In the middle of the night, a young girl called the police because her parents wouldn’t wake up—and what officers found at the house stunned everyone.

What the police didn’t yet know was that the real key to the case wasn’t in the cameras, nor in the tampered boiler, but in a children’s notebook that Sofia had kept under her bed. A notebook that contained drawings that, unintentionally, were practically confessions in the form of pictures.

The next day, Sofia was taken to the temporary foster home. She had her backpack, her stuffed animal… and the notebook that no one had yet checked. When a caregiver opened it during the night, she discovered something disturbing: pencil drawings, seemingly innocent, but depicting situations that dangerously matched the girl’s statements.

In one of them, several faceless men stood in front of her house. In another, her father argued on the phone while her mother cried in the kitchen. And in the last one, the most disturbing, there was a drawing of her room, with her awake in bed, and a black figure coming down the stairs to the basement, where the boiler was.

The police were notified immediately.
When Morales arrived, he asked Sofía to explain that last drawing.

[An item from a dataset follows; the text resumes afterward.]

Column: 41421_2022_394_MOESM7_ESM.xlsx-MxTA-Unnamed_7
Caption: genes between the white and black hsHFs in each individual cell groups (Supplementary Table **S6**)  Supplementary table S6
Genes (1334): AATF, ABHD12, ABHD17C, ABHD5, ACAA2, ACACA, ACADVL, ACAT2, ACIN1, ACOX2, ACTB, ACTG1, ADAM15, ADAM17, ADD3, ADH5, ADIPOR2, ADSL, AGFG1, AGO3, AHCYL1, AHI1, AHNAK, AHNAK2, AHSA1, AIDA, AIMP2, AIP, AJUBA, AK2, AK3, AKAP9, AKT1, ALDH7A1, ALKBH2, ALKBH7, ALOX15B, ALYREF, AMD1, ANAPC11, ANKRD11, ANKRD36C, ANKRD39, ANP32B, ANXA1, ANXA2, AP4M1, AP5B1, APMAP, APOC1, APOE, APOOL, APTX, AQP3, ARF5, ARHGAP11A, ARHGAP24, ARHGAP28, ARHGAP33, ARID1A, ARL17A, ARLN, ARMCX3, ARMCX5, ARPC1A, ARPC5L, ARPP19, ASH2L, ASPSCR1, ASS1, ATAD5, ATF4, ATF6B, ATG4D, ATL2, ATP1B1, ATP2B4, ATP5F1B, ATP5F1D, ATP5MC1, ATP5MC3, ATP5ME, ATP5MF, ATP5PF, ATP6AP1, ATP6AP2, ATP6V0B, ATP6V0E2, ATP6V1C1, ATRAID, ATXN10, AUNIP, B3GALNT2, B3GNT5, B4GALNT4, BARX2, BASP1, BBS7, BCAP31, BCL2L12, BCL7C, BMPR2, BNC2, BNIP1, BNIP2, BOP1, BRD10, BRI3, BRIX1, BUB3, C11orf71, C12orf57, C15orf40, C1orf122, C1orf56, C5orf15, C5orf24, C5orf46, CA2, CACYBP, CALHM2, CALHM4, CALML3, CALML5, CALN1, CAMK1, CAMK2N1, CAPNS2, CARD18, CASP6, CAT, CAVIN3, CBLC, CBR4, CBX1, CCDC106, CCDC14, CCDC171, CCDC28B, CCDC50, CCDC61, CCNB1, CCNB2, CCNE1, CCNE2, CCNI, CCT2, CCT5, CCT7, CCT8, CCZ1, CD109, CD151, CD164, CD2BP2, CD59, CD74, CD82, CD9, CDADC1, CDC123, CDC20, CDC42, CDC45, CDC6, CDCA4, CDH1, CDK2AP2, CDK6, CDKN2C, CDKN3, CDS1, CEBPA, CEBPB, CEBPZ, CELF1, CELSR2, CENPC, CENPH, CENPQ, CENPW, CEP63, CEP85, CEP89, CERS6, CFAP20, CHCHD10, CHCHD3, CHCHD6, CHCHD7, CHD1, CHD4, CHI3L1, CHLSN, CHMP5, CHPT1, CIAO2A, CIAO2B, CISD3, CIT, CITED4, CKAP5, CKB, CKMT1A, CKMT1B, CLDN1, CLDN23, CLDN4, CLEC11A, CLIC3, CLSPN, CLTB, CLXN, CMC2, CMTM6, CMTM8, CNN2, CNOT11, CNOT12, CNOT4, CNOT6L, COL17A1, COLGALT1, COMMD2, COMMD3, COPA, COPS2, COPS3, COPS4, COPS6, COPZ2, COQ10B, COQ3, COQ4, COX17, COX4I1, COX5A, COX6B1, COX7A2, COX7B, COX8A, COXFA4L2, CPA6, CPE, CRABP2, CREB5, CREBZF, CRELD2, CRIP2, CRTAP, CSAD, CSNK2B, CSRP1, CST6, CSTA, CSTB, CTNNA1, CTNNAL1, CTNNB1, CTSB, CTSV, CTTN, CXCL14, CXXC5, CYB5A, CYBA, CYC1, CYRIB, DACH1, DAP3, DAPL1, DCAF15, DCAF5, DCN, DCP2, DCT, DDT, DDX17, DDX18, DDX27, DDX39A, DDX49, DDX56, DDX6, DEGS1, DEK, DENND10, DERL1, DEXI, DGCR8, DHRS7, DIAPH1, DIDO1, DIPK2A, DLX2, DLX4, DMD, DMKN, DNAJA2, DNAJA3, DNAJC1, DNAJC15, DNAJC5, DNASE2, DNPEP, DOCK8, DPM3, DR1, DRAP1, DSC2, DSC3, DSG1, DSG2, DSP, DST, DTD1, DUSP1, DUSP2, DUT, DYNC1I1, DYNC2I2, DYNLL2, E2F1, EBP, ECE2, ECI1, ECT2, EDARADD, EFHD2, EFNA1, EGFR, EGR1, EIF1AX, EIF2AK4, EIF3A, EIF3K, EIF4A2, EIF4A3, EIF4B, EIF4EBP1, ELAC2, ELMO3, ELOB, ELP2, EMC2, EMC6, EMC8, EMD, EML4, EMP2, ENO1, ENOSF1, EPHA1, EPN2, EPS8, EPS8L2, ERO1A, ERP44, ESCO1, ETFA, EXD3, EXOSC1, EXOSC10, EXOSC4, EXOSC5, EXOSC8, FABP5, FABP9, FAIM, FAM111A, FAM114A1, FAM174A, FAM193B, FAM204A, FAP, FARP2, FASTKD4, FBH1, FBN2, FBXL15, FBXO30, FBXO7, FBXW9, FDFT1, FDX1, FEM1A, FEN1, FEZ2, FGF2, FGFBP1, FGFR3, FHDC1, FHL3, FKBP10, FKBP3, FLAD1, FLNA, FLRT3, FLVCR1, FN3KRP, FOS, FOXK2, FOXN3, FOXO3, FOXRED1, FRMD8, FRS2, FRZB, FTH1, FTL, FUBP1, FUOM, FUS, GABARAP, GALK1, GALNT3, GAPDH, GATM, GCHFR, GCSH, GET3, GFPT1, GGA1, GGCX, GGH, GHITM, GID8, GJB2, GK5, GLRX2, GLRX3, GLRX5, GLUL, GMPPB, GNAI1, GNB2, GNL2, GOLGA2, GOLGB1, GOLIM4, GOPC, GOSR1, GPAA1, GPAM, GPATCH8, GPBP1, GPC1, GPKOW, GPNMB, GPR15LG, GPSM2, GRAMD4, GRK6, GRN, GRPEL1, GSTO2, GSTT2B, GTF2B, GTF2H2, GTPBP6, GUK1, H1-1, H2AC25, H2AX, H2AZ1, H2BC9, H4C3, HABP4, HACL1, HAGH, HDAC1, HDIP1, HECA, HES4, HIPK2, HLA-A, HM13, HMCES, HMGB1, HMGCS1, HMGN3, HMGN5, HNRNPA2B1, HNRNPA3, HNRNPDL, HNRNPH1, HNRNPUL1, HOPX, HOXA7, HPRT1, HPS4, HRAS, HSD17B10, HSD17B4, HSD17B7, HSPA14, HSPA1B, HSPA2, HSPA8, HSPB1, HSPBP1, HSPD1, HSPE1, IAH1, ID3, IDH2, IDH3A, IDH3G, IER2, IFFO2, IFI27L2, IFT81, IGFBP4, IGFBP7, IGSF9, IK, IKBIP, ILF2, ILF3, IMPDH2, INKA1, INPP1, IRF6, IRX1, IRX3, ISCA2, ISOC1, ITFG1, ITGA6, ITGB1, ITM2B, JPT1, JRKL, JUN, JUND, KAT2A, KCNK7, KCTD6, KDELR2, KDM1A, KDM3B, KEAP1, KIAA0319L, KIF2C, KIF5C, KIFC1, KLC3, KLF6, KLHL42, KPNA2, KPTN, KRAS, KRT1, KRT10, KRT14, KRT15, KRT16, KRT17, KRT19, KRT23, KRT25, KRT27, KRT28, KRT31, KRT32, KRT35, KRT5, KRT6A, KRT6B, KRT73, KRT75, KRT81, KRT85, KRT86, KRTAP11-1, KXD1, LAGE3, LAMP1, LAMP5, LAMTOR1, LAMTOR3, LAP3, LARP1, LDHA, LDHB, LEPROT, LETM1, LGALS1, LGALS3, LGALS7, LGALS7B, LGMN, LGR4, LHPP, LIG1, LIMS1, LLGL2, LMAN1, LMAN2, LMF2, LMNA, LMO4, LOXL1, LPIN1, LRFN4, LRP10, LRP12, LRP6, LRRC42, LRRC47, LRRC59, LRRC75A, LRRFIP1, LSM1, LTBP3, LTBR, LUZP1, LY6D, LY6E, LYG2, LYPD1, LYPD3, MACROH2A2, MAFB, MAK16, MAP2K2, MAP3K13, MAP4K5, MAPRE3, MARCKS, MATK, MBD1, MCM6, MCM7, MCRIP1, MCUB, MDFI, MDH2, MDM2, MDM4, MEA1, MELK, METAP2, METTL9, MFHAS1, MGP, MIB2, MICOS13, MID1IP1, MIDEAS, MIOS, MIPEP, MKKS, MKNK1, MKNK2, MLEC, MLXIP, MMAB, MMP14, MON1A, MOXD1, MPDU1, MPLKIP, MPP7, MPV17L2, MPZL1, MRC2, MRI1, MRPL12, MRPL13, MRPL17, MRPL2, MRPL22, MRPL23, MRPL35, MRPL37, MRPL39, MRPL42, MRPL44, MRPL54, MRPL57, MRPL9, MRPS17, MRPS18C, MRPS23, MRPS30, MRPS34, MRS2, MSI2, MSL3, MSN, MSX1, MSX2, MT-ATP6, MT-CO1, MT-CO2, MT-CO3, MT-CYB, MT-ND2, MT-ND3, MT-ND4, MT-ND6, MT1M, MT1X, MT2A, MT4, MTCH1, MTCH2, MTF2, MTG2, MTMR14, MTMR4, MTPN, MTX1, MUS81, MVD, MVK, MXD3, MYBL2, MYC, MYCBP, MYCN, MYG1, MYH9, MYL12B, MYNN, MYO10, MYO1C, MYO5B, MZT2A, N4BP1, NAA10, NAA15, NABP2, NADK, NAGK, NAP1L4, NAPA, NARS1, NAT9, NCBP2AS2, NCK1, NCK2, NDE1, NDFIP1, NDUFA10, NDUFA13, NDUFA3, NDUFA5, NDUFA6, NDUFA7, NDUFA9, NDUFAF2, NDUFB10, NDUFB2, NDUFB9, NDUFS4, NDUFS8, NDUFV1, NECTIN4, NEK4, NFATC2IP, NFE2L3, NFIB, NFIL3, NFKBIA, NFYC, NIP7, NIPAL1, NIPBL, NIT2, NLRP2, NMT1, NMU, NOA1, NOC2L, NOL7, NONO, NOP10, NOP14, NOP16, NOSIP, NOTCH3, NOTUM, NPTN, NPW, NRDC, NRP2, NSD1, NSMCE1, NSMCE3, NT5DC2, NTAN1, NUAK1, NUCB1, NUCLEOLIN, NUDC, NUDT1, NUDT22, NUDT5, NUDT8, NUMA1, NUP37, NUP54, NUP93, NUS1, OCA2, OFD1, OGA, ORC3, ORC4, ORMDL2, OSBPL1A, OTUB1, OTUD6B, OXA1L, OXSM, P3H1, P4HB, PA2G4, PAAF1, PABPC1, PAIP2B, PAK1, PALMD, PAXX, PBRM1, PCBP2, PCDH19, PCID2, PCM1, PDCD11, PDCD4, PDCD5, PDHB, PDK3, PDXDC1, PDZRN3, PEF1, PEPD, PERP, PEX1, PFDN6, PFN1, PGAM1, PGAP1, PGD, PHF5A, PHGDH, PIAS2, PIGF, PIGK, PIGL, PIGP, PIGX, PIK3CA, PIK3R1, PILRB, PITPNM1, PKP3, PLAT, PLD3, PLEC, PLEKHB2, PLEKHH1, PLEKHH3, PLIN2, PLIN3, PLP2, PLS3, PMEL, POLD2, POLD3, POLDIP2, POLR2E, POLR2F, POLR2G, POLR2I, POLR2L, POMC, PON2, POP4, PPA2, PPAN, PPDPF, PPIB, PPIE, PPIG, PPP1CB, PPP1R14B, PPP1R14C, PPP1R35, PPP2R1B, PPP2R5C, PPP4C, PRDX2, PRELID1, PRKAG1, PRMT2, PRMT5, PRNP, PRPSAP2, PRR5L, PRR9, PRRG4, PRXL2A, PSAT1, PSENEN, PSIP1, PSMA1, PSMA7, PSMB2, PSMB3, PSMC1, PSMC3, PSMC4, PSMD3, PSMD7, PSMD8, PSMD9, PSMF1, PSORS1C2, PTCH2, PTDSS2, PTN, PTRH2, PTTG1, PUF60, PURB, PXMP4, PYGL, QDPR, QSER1, QTRT1, RAB25, RAB4A, RAB7B, RAB9A, RABEP1, RABEPK, RABGGTA, RABL6, RAD23A, RAD23B, RAD51C, RAMP1, RANBP2, RAP2A, RAP2B, RAP2C, RAPGEFL1, RARRES2, RARS1, RASA2, RASSF9, RBBP8, RBIS, RBL2, RBM26, RBM8A, RBP1, RDH12, RDX, RFC5, RGS14, RHOC, RHOV, RIOK3, RLIG1, RMND5B, RND3, RNF13, RNF145, RNF167, RNF168, RNMT, ROBO1, ROCK2, ROMO1, RPL17, RPL22L1, RPL36AL, RPLP2, RPP38, RPP40, RPS10, RPS15, RPS26, RPS6KA4, RPS6KB2, RPS8, RPUSD1, RRAGA, RSRC1, RSRP1, RTF1, RTF2, RTL8A, RUVBL2, RWDD1, S100A11, S100A14, S100A16, S100A2, S100A3, S100A6, S100A7, S100A8, S100A9, SAMD5, SAP30L, SASS6, SBDS, SBSN, SCAF11, SCAND1, SCARB1, SCNM1, SCO2, SCUBE2, SCYL3, SDC1, SDC2, SDCBP, SDCCAG8, SDF2, SDF2L1, SDF4, SDHAF1, SDHAF3, SDHB, SECISBP2, SELENBP1, SELENON, SELENOP, SELENOS, SENP5, SERF2, SERINC1, SERINC3, SERTAD2, SETD5, SF3B1, SF3B5, SFN, SFRP1, SGO2, SH3BGRL3, SH3GLB1, SH3YL1, SHKBP1, SHMT1, SHOC2, SIL1, SIRT6, SLC15A1, SLC25A1, SLC25A11, SLC25A39, SLC30A1, SLC35B2, SLC37A4, SLC38A1, SLC38A5, SLC39A11, SLC39A4, SLC39A6, SLC39A8, SLC43A3, SLC44A2, SLC4A7, SLC7A8, SLK, SLPI, SLTM, SMAGP, SMARCA4, SMARCB1, SMARCC1, SMC1A, SMCO4, SMIM14, SMIM30, SMPDL3A, SNAP23, SNAPC2, SNRPG, SNTB2, SNU13, SNX18, SNX2, SNX7, SORL1, SOX12, SOX9, SPARC, SPEN, SPINK5, SPINT1, SPINT2, SPRR1B, SPRR2D, SPRR4, SPRYD4, SPTSSA, SPTSSB, SQLE, SRM, SRP72, SRPK1, SRSF10, SSB, SSR1, SSU72, STAG2, STARD10, STEAP1, STEAP2, STK17B, STT3B, STX19, SUB1, SUCO, SULT2B1, SUV39H2, SYNCRIP, SYNE2, SYT7, TACSTD2, TAF10, TAGLN2, TARS1, TASOR2, TAX1BP1, TAX1BP3, TBC1D14, TBL1XR1, TBL3, TCAF1, TCEA1, TCEAL1, TCF3, TECR, TENT2, TESC, TFAM, TFCP2, THAP11, THBD, THRA, THUMPD2, TIMM13, TIMM17B, TIMM22, TIMM44, TIMM50, TIMP3, TLCD1, TLE4, TLK2, TM2D3, TM4SF1, TMA16, TMBIM6, TMEM106C, TMEM11, TMEM115, TMEM141, TMEM147, TMEM14B, TMEM165, TMEM191B, TMEM219, TMEM242, TMEM254, TMEM267, TMEM38B, TMEM54, TMEM70, TMEM79, TMEM91, TMEM97, TMEM9B, TMPO, TMSB10, TMSB15A, TMT1A, TMTC1, TNFRSF12A, TNFRSF1A, TNFSF10, TNPO3, TOB1, TOM1L1, TOM1L2, TOMM22, TOMM5, TOMM7, TOP2A, TOP2B, TOPORS, TP53I3, TP63, TPD52, TPGS2, TPI1, TPM1, TPRG1, TPST2, TRA2B, TRAF4, TRAP1, TRAPPC12, TRIM25, TRIM37, TRIM44, TRMT112, TRMT6, TRUB2, TSC2, TSC22D4, TSPAN4, TSPAN6, TSPO, TSR2, TSR3, TTC1, TTC39C, TTF1, TTK, TUBA1A, TUBA1B, TUBA1C, TUBA4A, TUBB2A, TUBB4B, TUBB6, TUBE1, TUBG1, TULP4, TUSC1, TUSC2, TXN2, TYMP, UBAC1, UBAC2, UBE2A, UBE2C, UBE2G2, UBE2I, UBE2N, UBE2S, UBE3A, UBQLN1, UBTF, UCHL3, UFL1, UGCG, UQCC4, UQCC5, UQCRC1, UQCRC2, UQCRFS1, UQCRQ, URM1, USE1, USF2, USP16, USP36, USP39, USP4, USP40, UTP4, UTP6, UXT, VAMP3, VBP1, VCPKMT, VEGFB, VIM, VPS13A, VPS13C, VPS29, VRK1, VSNL1, WBP2, WDR18, WDR20, WDR41, WDR46, WDR74, WDR83OS, WNK1, XBP1, XIAP, YEATS2, YEATS4, YIF1A, YIF1B, YJU2, YTHDF2, YWHAE, YWHAH, YWHAZ, ZBED11, ZBED6, ZBTB43, ZBTB7A, ZBTB7C, ZBTB8A, ZC3H15, ZDHHC6, ZFAND2A, ZFPL1, ZHX1, ZMAT5, ZNF195, ZNF219, ZNF22, ZNF3, ZNF430, ZNF562, ZNF605, ZNF664, ZNF677, ZNF711, ZNF750, ZNF768, ZNG1A, ZNG1E, ZNRF3, ZRANB1, ZRANB2, ZSWIM8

The little girl, hugging her stuffed animal, answered in a low voice:
” I heard footsteps… they were heavy… I thought it was Dad, but he was already in his room…
” “Did you see that person?
” ” Only their shadow… they were on the stairs… I was scared…”
“Before your parents fell asleep?
” ” Yes… I think so…”

That changed everything. If the figure had been in the house before the parents went to bed, it meant the intruder had entered without forcing any doors. Either it knew the house very well, or someone had let it in.

Police examined the father’s phone, found on the nightstand. Among the deleted messages, they recovered a conversation with a contact saved simply as “R.”:
“The deadline is tomorrow. I don’t want any excuses.”
“If there’s no payment, there will be consequences.”

But the most unexpected revelation came when they checked the family’s bank account. For three months they had received a small, consistent deposit, always the same amount, always from the same source: a shell company that, upon investigation, turned out to be a front for a group of loan sharks linked to violent extortion.

When they confronted the nearest neighbor, a man named Raúl Montenegro, they discovered that he too had received those men weeks earlier. And when questioned, he ended up confessing that he had recommended Sofía’s father take out that loan “because he saw no other way out.”

Montenegro acknowledged something else:
—One of them was limping… on his right foot.